Grocery Shopping: T4M Training Glock Pistol
by piro
Word of caution first. These things are often sold as "self defence tools" - they are not suitable for self defence, unless you want to smack someone with pistol frame itself. Sellers who feed upon unknowing people selling false feeling of safety should really be hold accountable for misinforming any potential buyers. However, it is still nice looking piece, and it has some potential for being "training" item.
Due to accidental shopping cart clearing, I've acquired an Umarex TPM 1 RAM T4E Law Enforcement .43 training pistol. While I like to shoot Glock 17, the gun that this training pistol was modelled on, I had no idea what to expect from this weird-market-niche product. Here's a store picture:
Upon receiving the package and taking it out of shipping cardboard box, in sight we have nice plastic casing, not really looking like original Glock one:
With opening of two plastic latches (the one that can break off easily, just being part of the case mold, not separate pieces with hinges), we have whole content presented before us:
While handling the gun, we have a very nice iron sights with orange paint accents at disposal - weird colour choice, but it fits the blue-training frame (That's metal! Probably zn-al though, so don't expect it to be durable) of the gun.

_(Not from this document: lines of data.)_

Paper: PMC12521880 (part 2 of 2)
Source: Rummagene, which extracts columns of genes from supplementary tables. Genes are given as human symbols even where the study used another organism, and not in the table's order.

Column: DNEU-85-0-s004.xlsx-unique_proteins_Gaertner_et_al-Supplementary_table_S2_proteins_uniquely_identified_in_Gaertner_et_al
Column: 41467_2020_18873_MOESM4_ESM.xlsx-literature_support-Ligand_gene_symbol; 41467_2020_18873_MOESM4_ESM.xlsx-literature_support-Ligand_HGNC_ID
Caption: To facilitate the exploration of intercellular interactions, in 20**1**  Supplementary Data 1
Genes (829): SERPINA1, SAA1, SPN, NRG4, PF4, LAMA2, VCAN, PLG, NMB, LHB, CHAD, WNT6, FGF6, LAMB2, LGALS1, CCN1, ADM2, PNOC, SLITRK5, VIM, LEFTY2, TNFSF15, CD38, LPA, GAL, IFNA5, CD44, CNTN1, CCL14, CCK, AANAT, MIF, CCL7, IL32, CXCL13, GAST, NMU, SFRP2, INS, IFNK, WNT9A, DLL4, IFNA4, MICB, CRTAM, SFTPD, HRAS, SNCA, CP, TFF3, EBI3, INHBA, IFNA8, HP, COLQ, CD47, BMP4, TNFRSF14, IFNA10, EDN2, GLG1, CD34, TRH, IL1RAPL1, CCL11, RPS19, MEPE, MMP12, IFNA2, VEGFA, DSC1, IGFL3, ITGAV, CXCL1, GALP, ST6GAL1, IFNG, FSHB, LGI1, LACRT, SHANK1, IL17C, F13A1, PDGFD, POMC, BMP6, HSPG2, HHLA2, SERPINE1, CPAMD8, GRP, IL31, ANGPTL3, MUC1, EFNA3, IFNE, PODXL, EDA, CCL27, EFNB3, LTF, GPHA2, TNFSF11, MMP1, DSG2, IL5, PDPN, WNT16, COL5A1, LTBP1, MSTN, SEMA3A, ADAM7, SLIT1, IL24, LTB, C4BPA, NRG1, PTPRC, CD70, GREM1, FAT4, FGF13, ACE, CD177, NECTIN1, TSLP, LPL, SEMA4B, LEP, IL25, CCL25, IFNL3, RBP3, EFNB2, TF, CCL16, LGALS3BP, BSG, FGF7, DSC3, PTH2, WNT1, IFNL4, ICAM1, ROBO1, SLPI, PTPRM, IFNA17, C5, NPB, IL21, PF4V1, EREG, JAM3, PCNA, SEMA4G, SEMA3F, CD200, MBL2, CRIPTO, SLITRK3, CD96, CCL28, MMP13, NLGN2, NTN1, APOB, PODXL2, BTC, ADAM29, MCAM, TNFSF14, WNT4, PYY, CCL22, FGF17, PDGFA, ADAM9, RGMA, SLIT3, MLN, PDGFB, RBP4, IL20, CXCL11, S100A8, CD24, NPPA, FGF10, IFNL2, CEACAM8, LIN7C, ICOSLG, CXADR, AGRN, ZP3, NRTN, AHSG, COMP, HLA-F, ULBP2, COL4A2, SLITRK6, CEACAM1, SEMA4A, FZD8, SEMA5A, F7, EFNA2, CRH, NRG2, DKK2, PTGS2, IGFL2, BST2, COL2A1, CD274, GRN, KISS1, SOSTDC1, CCL23, IL11, CXCL16, CIRBP, GDF11, BMP7, TNF, AMH, DEFB4A, CLEC2A, OSTN, PLTP, ADIPOQ, KMT2E, ADCYAP1, IL1B, CD28, RLN2, LAMA3, CADM1, TIMP1, WNT3, FGF22, WNT5B, FGF5, GDF2, NTF4, INHA, PPBP, DKK1, NPS, FSTL1, NPPC, IL10, CD80, HGF, RNASE2, RGMB, AMELX, CCL1, IGF1, DSPP, CLEC2B, SECTM1, PDCD1LG2, LGALS9, EFEMP1, GDNF, EDN1, ITGB2, CXCL8, CAMP, ECM1, SLURP1, CXCL3, SPX, NECTIN2, ALB, CCL17, NECTIN3, PTDSS1, SDC2, CXCL9, NCR3LG1, SEMA6A, IFNA7, SERPINC1, UCN2, SLITRK1, PRL, GDF6, SLAMF1, GH2, GHRH, ROBO2, MFGE8, IFNA16, IL36RN, TCTN1, ADGRB1, ADAM10, SEMA4D, ANG, SOST, GZMB, NRG3, MST1, DKK4, CALR, FASLG, COL4A5, NPW, CCN3, NXPH2, RSPO1, CD48, BMP3, CCL26, CSF2, COL14A1, C1QB, TCN1, CXCL5, LEAP2, PECAM1, SLAMF7, FBLN1, CCL5, ALKAL1, EPHA4, EPCAM, S100A9, IFNA21, CCL20, UTS2B, IL16, EFNB1, RELN, CSF3, CCL4L1, COL9A3, LRPAP1, CCL24, CGN, TNFSF12, SIRPA, SCGB3A1, VEGFD, NAMPT, TFPI, ADAM11, TIGIT, ANGPT1, VEGFB, POSTN, OMG, AGRP, DSC2, AZGP1, CD55, MIA, CD244, CADM3, VTN, SEMA7A, L1CAM, PTN, JAML, TNC, MYL9, GH1, IL17A, CCL13, NPY, GIP, LRFN5, KITLG, CFH, CYTL1, WNT9B, FAM3C, CD14, MMRN2, TGFB2, IL17B, TAC1, IL38, UCN3, KIR3DS1, ANPEP, PLAU, CCL2, COL1A2, F11, OSM, APELA, WNT5A, GDF15, RAET1G, FGF19, ARF1, XCL1, APLN, GPI, QRFP, CCL8, DHH, FGF1, TNFSF18, CD200R1, CGA, SEMA3B, LCN1, TNFSF13B, LGI4, SPON1, CCL19, CTHRC1, EPGN, APOE, NELL2, PRG4, WNT3A, SST, SELE, MYOC, DLK1, BAG6, TG, IHH, SERPING1, ADAM17, CCN2, CCL3, AMELY, ASIP, NXPH3, IL33, RTN4, FGF9, PROK2, HLA-E, KNG1, TNFSF4, TNFSF9, REN, CCL15, TGFB3, LTBP3, SEMA6D, CD160, ARTN, ADAM2, DCN, IGFL1, IL1RN, SCGB3A2, DEFB106A, IL3, ADAM12, CDH1, MUC2, CXCL10, PLA2G10, PTH, CD52, MICA, NTS, IAPP, MFNG, HLA-G, IL6, MADCAM1, IL4, CD99, ADAM23, RAET1E, FN1, CD58, FGF3, PLAT, CGB3, PGF, IFNL1, PMCH, CLEC2D, HSP90AA1, GNAI2, DLL3, TOR2A, TAC4, GUCA2B, ANGPT4, EPO, ANGPTL2, LTA, PGLYRP1, CFP, F9, IL17F, WNT2B, CSH1, F11R, FAM3D, SPON2, FGA, IL2, IFNW1, BTLA, VWF, CXCL17, CEL, CRP, ADGRE5, FGF23, WNT10B, APOD, DAG1, IL15, PSPN, COL1A1, CX3CL1, RSPO2, SEMA6B, HAS2, CD2, MMP7, JAM2, AGT, TIMP3, GDF1, C3, GNRH1, ANGPT2, NCAM1, GAS6, NLGN1, COL8A1, SERPINE2, APP, THPO, GDF9, SCGB1A1, MSMP, IFNA1, CRLF1, C4A, EFNA1, CD59, FGF21, RLN1, NID1, RSPO3, DEFB4B, OXT, ANXA2, CALCB, DSG1, LAMC2, TSHB, CLEC11A, SIRPB2, C4B, ZG16B, LGI2, HLA-B, CLCF1, XCL2, IL13, SHH, CCL3L1, HEBP1, INSL5, GNAS, MELTF, IL12A, BMP8A, LRRC4B, PTPRZ1, NTN3, ENAM, DEFB103A, NECTIN4, ULBP3, INHBC, BMP15, FLT3LG, B2M, CCN4, SIRPG, CEACAM5, CLEC4G, PTMA, THBS2, WNT11, FNDC5, GDF5, TGFA, ORM1, NTN4, PENK, NPFF, PRND, PLA2G2A, ICAM3, COL11A1, RPH3A, HLA-C, YBX1, UTS2, IL23A, LAMB1, HBEGF, PROC, CD5L, ADM, TFF2, CALCA, FCER2, SFRP1, PROS1, CCL4, GCG, GDF3, WNT2, PCSK9, INHBB, F10, RARRES2, COL4A6, LY86, FBN1, MATN1, INSL3, HAVCR1, NLGN4X, SERPINF1, FGG, HRG, NDP, PTPRK, CXCL2, ICAM5, ICAM4, AMBN, LAMA1, AREG, BGN, WNT7A, BMP2, JAG2, ANGPTL1, LCN2, NGF, ICAM2, SPP1, CCL21, FGB, TAC3, DLL1, IL27, MMP9, FGF4, CCL3L3, SFTPA2, FGF8, DEFB1, GPHB5, NPVF, C1QA, CORT, PTHLH, GNRH2, GUCA2A, LIPC, ADAM28, SERTAD1, PSEN1, COL4A1, CD84, PIP, ALCAM, TGM2, COL5A2, RAET1L, IGF2, IL7, PSAP, GPC3, HLA-A, F12, EFNA5, AVP, IFNA14, IFNB1, SLIT2, SLITRK2, BDNF, GDF7, PPY, NTRK3, IL22, IL36A, ULBP1, SEMA3G, TAFA4, ALKAL2, FGF20, ANXA1, LRFN3, CEACAM6, IL12B, DNAJB11, CD6, NTF3, KLRF1, KLRB1, TIMP2, ADAM15, WNT10A, NPNT, CD209, LY9, NODAL, LILRB4, FGF2, RLN3, F8, FGL1, EDIL3, IL18, THBS1, ICOS, CNTN6, COL9A1, MDK, NTNG2, CXCL6, LIF, SELPLG, NLGN3, GHRL, CNTN2, VASP, BMP5, TNFSF10, SLAMF6, PDYN, SEMA3C, CXCL14, CXCL12, CD9, RSPO4, CD1D, BMP10, EDN3, NMS, COL18A1, FCN2, NXPH1, NPPB, IL26, NID2, A2M, CD226, TNFSF13, WNT7B, AFDN, VEGFC, NTNG1, SFTPA1, MMP2, SIGLEC1, SCT, TIMD4, DEFB103B, PROK1, LIPH, HMGB1, IL9, PDGFC, VCAM1, IGSF11, ANOS1, IL19, CCL18, ENHO, SEMA3E, CD86, UCN, MUC7, WNT8A, LAMA5, HCRT, IL1A, DLK2, IL34, COL4A3, CNTF, IGFBP4, IFNA13, COL3A1, CD22, FGF18, TNFSF8, JAG1, FGF16, PVR, COL9A2, LGI3, CNTN4, TGFB1, EGF, C1QTNF1, LGALS3, IFNA6, F2, MRC1, PRLH, EFNA4, SEMA4C, CSF1, CTF1, SPINK1, COL5A3, SEMA3D, VIP, CD40LG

It compliments the colour theme well, and is much easier on the eyes than contrast red colour near blue one.
In front of pistol, under barrel, there's short accessory rail, that will allow you to mount unnecessary ad-dons like lasers and flashlights if you really want to:
On picture above, note the distance slide is moved back - that's the max distance distance it travels, which have its pros and cons:
Pros - less CO2 gas would be wasted after shot for moving that part, as blowback (the movement of slide back and forth, that in real gun would cause ejection of casing when backing, and loading new round when moving forward) here is purely cosmetic, and not required by the way gun operates.
Cons - Blowback would be really low, almost nonexistent. Also, it's not very realistic if we consider it a "training" model, which might cause people to expect slide on real thing to also travel such small distance, potentially risking hurting fingers if they wander not where they should be. That's enough about complains about that, there's more on the way anyway. Picture below shows what we see when slide is locked in back position - this isn't a "bullet chamber", nor part of barrel:
This is top part of magazine, and that means whole shooting mechanism is done by magazine itself - gas valve, release button, seals, everything is contained in magazine itself - that means magazines will be very expensive, and technically you can shoot the bullet without the gun, just releasing gas manually without gun itself (not recommended). Here's magazine itself:
That concludes visual tour around the item. This article will be updated when I have time and peace to shoot myself with it some target board at 10m to tell more about its accuracy, but I don't expect lot from smooth barrel and CO2 as propellant.